Guillou Manon, L'Homme Bruno, Trompier François, Gruel Gaëtan, Prezado Yolanda, Dos Santos Morgane
Institut de Radioprotection et de Sureté Nucléaire (IRSN), PSE-SANTE/SERAMED/LRAcc, Fontenay-aux-Roses, France.
Institut de Radioprotection et de Sureté Nucléaire (IRSN), PSE-SANTE/SDOS/LDRI, Fontenay-aux-Roses, France.
Front Physiol. 2022 Dec 8;13:1075665. doi: 10.3389/fphys.2022.1075665. eCollection 2022.

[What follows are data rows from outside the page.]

CHRNA7 -> NOS1 Production
Homo sapiens, Enrichr library Elsevier Pathway Collection

Set type: genes taking part in a curated pathway
Resource: http://www.transgene.ru/disease-pathways/

Genes (17):
ADCY6, APP, BRAF, CHRNA7, CREB1, FYN, GRB2, KRAS, MAP2K1, MAP2K2, MAPK1, MAPK3, NOS1, PTK2, RAP1A, RASGRP1, SOS1
Organism: Homo sapiens
Source: miEAA, miRTarBase mature

microRNAs (8):
hsa-miR-124-3p, hsa-miR-16-5p, hsa-miR-20a-5p, hsa-miR-3176, hsa-miR-423-3p, hsa-miR-92a-3p, hsa-miR-93-5p, hsa-miR-98-5p

microRNA set: PPAN
Gluconeogenesis
Rattus norvegicus, Reactome, Enrichment Map gene sets

Identifier: R-RNO-70263.1
Note: members projected from human orthologs

Genes (26):
Aldoa Aldob Aldoc Eno2 Eno3 Eno4 ENSRNOG00000066746 Fbp1 Fbp2 G6pc1 G6pc3 Gapdh Gapdhs Gpi Pc Pck1 Pck2 Pgam1 Pgam2 Pgk1 Pgk2 Slc37a1 Slc37a2 Slc37a4 Tpi1
Tpi1l2
Potocki-Lupski syndrome
Homo sapiens, GenCC gene-disease validity submissions

Identifier: MONDO:0012574

Genes (1):
- RAI1 (retinoic acid induced 1): moderate (autosomal dominant, Ambry Genetics)
# LRRC1

Organism: Homo sapiens
Source: miEAA, miRTarBase mature

microRNAs (32):
hsa-miR-101-3p hsa-miR-1185-1-3p hsa-miR-1185-2-3p hsa-miR-1193 hsa-miR-124-3p hsa-miR-125b-2-3p hsa-miR-127-5p hsa-miR-144-3p hsa-miR-150-3p hsa-miR-22-3p hsa-miR-2277-5p hsa-miR-2355-5p hsa-miR-3681-5p hsa-miR-3691-5p hsa-miR-3714 hsa-miR-3910 hsa-miR-4282 hsa-miR-4286 hsa-miR-432-3p hsa-miR-432-5p hsa-miR-4426 hsa-miR-4634 hsa-miR-4635 hsa-miR-4647 hsa-miR-4662b
hsa-miR-4681 hsa-miR-506-3p hsa-miR-5579-5p hsa-miR-5582-5p hsa-miR-652-3p hsa-miR-6849-5p hsa-miR-7843-3p
GO term: inositol-1,3,4,5,6-pentakisphosphate 2-kinase activity
Species: Homo sapiens
Database: Gene Ontology annotations
Description: Catalysis of the reaction: 1D-myo-inositol 1,3,4,5,6-pentakisphosphate + ATP = 1D-myo-inositol hexakisphosphate + ADP + H+.
Identifier: GO:0035299
Synonyms: inositol pentakisphosphate 2-kinase activity
Parent terms: is a inositol pentakisphosphate kinase activity
Aspect: molecular function
Evidence codes: IBA biological aspect of ancestor; IDA direct assay; IEA electronic annotation; TAS traceable author statement

Genes annotated directly (1):
- IPPK (inositol-pentakisphosphate 2-kinase): enables, IDA PMID:12084730; TAS; IEA; IBA
Gene list: regulation of helicase activity (GO:0051095)
Species: Caenorhabditis elegans
Database: WormEnrichr library GO Biological Process AutoRIF
Set type: genes linked to the term through PubMed papers that mention both

Genes (17):
- mog-1 (putative pre-mRNA-splicing factor ATP-dependent RNA helicase mog-1)
- ego-1 (RNA-directed RNA polymerase)
- let-765 (Protein strawberry notch homolog)
- lin-3 (EGF-like domain-containing protein;Protein lin-3)
- daf-16 (Forkhead box protein O)
- let-60 (Ras protein let-60)
- somi-1 (Zinc finger protein somi-1)
- daf-2 (Insulin-like receptor subunit beta;Protein kinase domain-containing protein;receptor protein-tyrosine kinase)
- lin-28 (Protein lin-28)
- cgh-1 (ATP-dependent RNA helicase cgh-1)
- ceh-32 (Homeobox protein ceh-32)
- cku-70 (Ku domain-containing protein)
- gmn-1 (Geminin homolog)
- fem-3 (Sex-determination protein fem-3)
- ekl-1 (Tudor domain-containing protein)
- drh-3 (Helicase ATP-binding domain-containing protein)
- lin-14 (Protein lin-14)
GO term: hemoglobin alpha binding
Species: Rattus norvegicus
Database: Gene Ontology annotations
Description: Binding to a hemoglobin alpha chain.
Identifier: GO:0031721
Parent terms: is a hemoglobin binding
Aspect: molecular function
Evidence codes: IBA biological aspect of ancestor; IDA direct assay

Genes annotated directly (7):
- Hbg1 (hemoglobin subunit gamma 1): enables, IDA PMID:8882731
- Hbe1 (hemoglobin subunit epsilon 1): enables, IDA PMID:8882731
- Hbb-b2 (hemoglobin, beta adult minor chain): enables, IBA
- Hbb-b1 (hemoglobin, beta adult major chain): enables, IDA PMID:242324; IBA
- Hbb-bt (hemoglobin, beta adult t chain): enables, IBA
- Hbe2 (hemoglobin, epsilon 2): enables, IDA PMID:8882731
- Hbbl1 (hemoglobin subunit beta like 1): enables, IBA
oxylipin biosynthetic process
Homo sapiens, Gene Ontology annotations

The chemical reactions and pathways resulting in the formation of any oxylipin, any of a group of biologically active compounds formed by oxidative metabolism of polyunsaturated fatty acids.

Identifier: GO:0031408
Synonyms: oxylipin anabolism; oxylipin biosynthesis; oxylipin formation; oxylipin synthesis
Parent terms: is a oxylipin metabolic process; is a carboxylic acid biosynthetic process
Aspect: biological process
Evidence codes: IEA electronic annotation

Genes annotated directly (2):
- CYP4A11 (cytochrome P450 family 4 subfamily A member 11): involved in, IEA
- CYP4F11 (cytochrome P450 family 4 subfamily F member 11): involved in, IEA
Organism: Homo sapiens
Source: Enrichr library GO Biological Process 2026
Set type: genes annotated to a Gene Ontology biological process
Resource: http://www.geneontology.org/

Genes (88):
- TRAK1 (trafficking kinesin protein 1)
- PLOD3 (procollagen-lysine,2-oxoglutarate 5-dioxygenase 3)
- GALNT18 (polypeptide N-acetylgalactosaminyltransferase 18)
- CHST10 (carbohydrate sulfotransferase 10)
- ST6GALNAC4 (ST6 N-acetylgalactosaminide alpha-2,6-sialyltransferase 4)
- GALNT9 (polypeptide N-acetylgalactosaminyltransferase 9)
- CRPPA (CDP-L-ribitol pyrophosphorylase A)
- FUT5 (fucosyltransferase 5)
- GALNT1 (polypeptide N-acetylgalactosaminyltransferase 1)
- FUT6 (fucosyltransferase 6)
- TET3 (tet methylcytosine dioxygenase 3)
- DPM3 (dolichyl-phosphate mannosyltransferase subunit 3, regulatory)
- ST6GALNAC2 (ST6 N-acetylgalactosaminide alpha-2,6-sialyltransferase 2)
- GCNT1 (glucosaminyl (N-acetyl) transferase 1)
- POMGNT1 (protein O-linked mannose N-acetylglucosaminyltransferase 1 (beta 1,2-))
- DPM1 (dolichyl-phosphate mannosyltransferase subunit 1, catalytic)
- GALNT4 (polypeptide N-acetylgalactosaminyltransferase 4)
- TMTC2 (transmembrane O-mannosyltransferase targeting cadherins 2)
- FUT3 (fucosyltransferase 3 (Lewis blood group))
- GALNT15 (polypeptide N-acetylgalactosaminyltransferase 15)
- POFUT3 (protein O-fucosyltransferase 3)
- POMT1 (protein O-mannosyltransferase 1)
- PLOD2 (procollagen-lysine,2-oxoglutarate 5-dioxygenase 2)
- OGA (O-GlcNAcase)
- ST6GAL1 (ST6 beta-galactoside alpha-2,6-sialyltransferase 1)
- ST8SIA6 (ST8 alpha-N-acetyl-neuraminide alpha-2,8-sialyltransferase 6)
- POFUT1 (protein O-fucosyltransferase 1)
- SLC35A4 (solute carrier family 35 member A4)
- GALNT14 (polypeptide N-acetylgalactosaminyltransferase 14)
- POGLUT2 (protein O-glucosyltransferase 2)
- FUT2 (fucosyltransferase 2 (H blood group))
- XXYLT1 (xyloside xylosyltransferase 1)
- TMTC1 (transmembrane O-mannosyltransferase targeting cadherins 1)
- POFUT2 (protein O-fucosyltransferase 2)
- FKTN (fukutin)
- TMTC4 (transmembrane O-mannosyltransferase targeting cadherins 4)
- TET1 (tet methylcytosine dioxygenase 1)
- CHST4 (carbohydrate sulfotransferase 4)
- GALNT6 (polypeptide N-acetylgalactosaminyltransferase 6)
- GALNT8 (polypeptide N-acetylgalactosaminyltransferase 8)
- POMT2 (protein O-mannosyltransferase 2)
- FUT4 (fucosyltransferase 4)
- RXYLT1 (ribitol xylosyltransferase 1)
- GALNT16 (polypeptide N-acetylgalactosaminyltransferase 16)
- GXYLT1 (glucoside xylosyltransferase 1)
- B3GALNT2 (beta-1,3-N-acetylgalactosaminyltransferase 2)
- FKRP (fukutin related protein)
- GALNTL6 (polypeptide N-acetylgalactosaminyltransferase like 6)
- TET2 (tet methylcytosine dioxygenase 2)
- GALNT10 (polypeptide N-acetylgalactosaminyltransferase 10)
- PGM3 (phosphoglucomutase 3)
- GALNT7 (polypeptide N-acetylgalactosaminyltransferase 7)
- TMTC3 (transmembrane O-mannosyltransferase targeting cadherins 3)
- ST3GAL4 (ST3 beta-galactoside alpha-2,3-sialyltransferase 4)
- POMGNT2 (protein O-linked mannose N-acetylglucosaminyltransferase 2 (beta 1,4-))
- POGLUT1 (protein O-glucosyltransferase 1)
- GCNT3 (glucosaminyl (N-acetyl) transferase 3, mucin type)
- GALNT2 (polypeptide N-acetylgalactosaminyltransferase 2)
- ST3GAL2 (ST3 beta-galactoside alpha-2,3-sialyltransferase 2)
- GCNT4 (glucosaminyl (N-acetyl) transferase 4)
- GALNT17 (polypeptide N-acetylgalactosaminyltransferase 17)
- GALNT11 (polypeptide N-acetylgalactosaminyltransferase 11)
- GXYLT2 (glucoside xylosyltransferase 2)
- FUT9 (fucosyltransferase 9)
- LARGE1 (LARGE xylosyl- and glucuronyltransferase 1)
- PLOD1 (procollagen-lysine,2-oxoglutarate 5-dioxygenase 1)
- B3GLCT (beta 3-glucosyltransferase)
- OGT (O-linked N-acetylglucosamine (GlcNAc) transferase)
- POFUT4 (protein O-fucosyltransferase 4)
- ST3GAL3 (ST3 beta-galactoside alpha-2,3-sialyltransferase 3)
- POMK (protein O-mannose kinase)
- B4GAT1 (beta-1,4-glucuronyltransferase 1)
- LARGE2 (LARGE xylosyl- and glucuronyltransferase 2)
- GALNT5 (polypeptide N-acetylgalactosaminyltransferase 5)
- COLGALT1 (collagen beta(1-O)galactosyltransferase 1)
- C1GALT1C1 (C1GALT1 specific chaperone 1)
- EOGT (EGF domain specific O-linked N-acetylglucosamine transferase)
- ST3GAL1 (ST3 beta-galactoside alpha-2,3-sialyltransferase 1)
- MGAT5B (alpha-1,6-mannosylglycoprotein 6-beta-N-acetylglucosaminyltransferase B)
- A4GNT (alpha-1,4-N-acetylglucosaminyltransferase)
- GALNT13 (polypeptide N-acetylgalactosaminyltransferase 13)
- GALNT3 (polypeptide N-acetylgalactosaminyltransferase 3)
- B4GALT5 (beta-1,4-galactosyltransferase 5)
- GALNT12 (polypeptide N-acetylgalactosaminyltransferase 12)
- POGLUT3 (protein O-glucosyltransferase 3)
- B3GNT6 (UDP-GlcNAc:betaGal beta-1,3-N-acetylglucosaminyltransferase 6)
- FUT1 (fucosyltransferase 1 (H blood group))
- SLC35A1 (solute carrier family 35 member A1)

Gene set: Protein O-linked Glycosylation (GO:0006493)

Interventional radiology has grown considerably over the last decades and become an essential tool for treatment or diagnosis. This technique is mostly beneficial and mastered but accidental overexposure can occur and lead to the appearance of deterministic effects. The lack of knowledge about the radiobiological consequences for the low-energy X-rays used for these practices makes the prognosis very uncertain for the different tissues. In order to improve the radiation protection of patients and better predict the risk of complications, we implemented a new preclinical mouse model to mimic radiological burn in interventional radiology and performed a complete characterization of the dose deposition. A new setup and collimator were designed to irradiate the hind legs of 15 mice at 30 Gy in air kerma at 80 kV. After irradiation, mice tibias were collected to evaluate bone dose by Electron Paramagnetic Resonance (EPR) spectroscopy measurements. Monte Carlo simulations with Geant4 were performed in simplified and voxelized phantoms to characterize the dose deposition in different tissues and evaluate the characteristics of secondary electrons (energy, path, momentum). 30 mice tibias were collected for EPR analysis. An average absorbed dose of 194.0 ± 27.0 Gy was measured in bone initially irradiated at 30 Gy in air kerma. A bone to air conversion factor of 6.5 ± 0.9 was determined. Inter sample and inter mice variability has been estimated to 13.9%. Monte Carlo simulations shown the heterogeneity of the dose deposition for these low X-rays energies and the dose enhancement in dense tissue. The specificities of the secondary electrons were studied and showed the influence of the tissue density on energies and paths. A good agreement between the experimental and calculated bone to air conversion factor was obtained. A new preclinical model allowing to perform radiological burn in interventional radiology-like conditions was implemented. For the development of new preclinical radiobiological model where the exact knowledge of the dose deposited in the different tissues is essential, the complementarity of Monte Carlo simulations and experimental measurements for the dosimetric characterization has proven to be a considerable asset.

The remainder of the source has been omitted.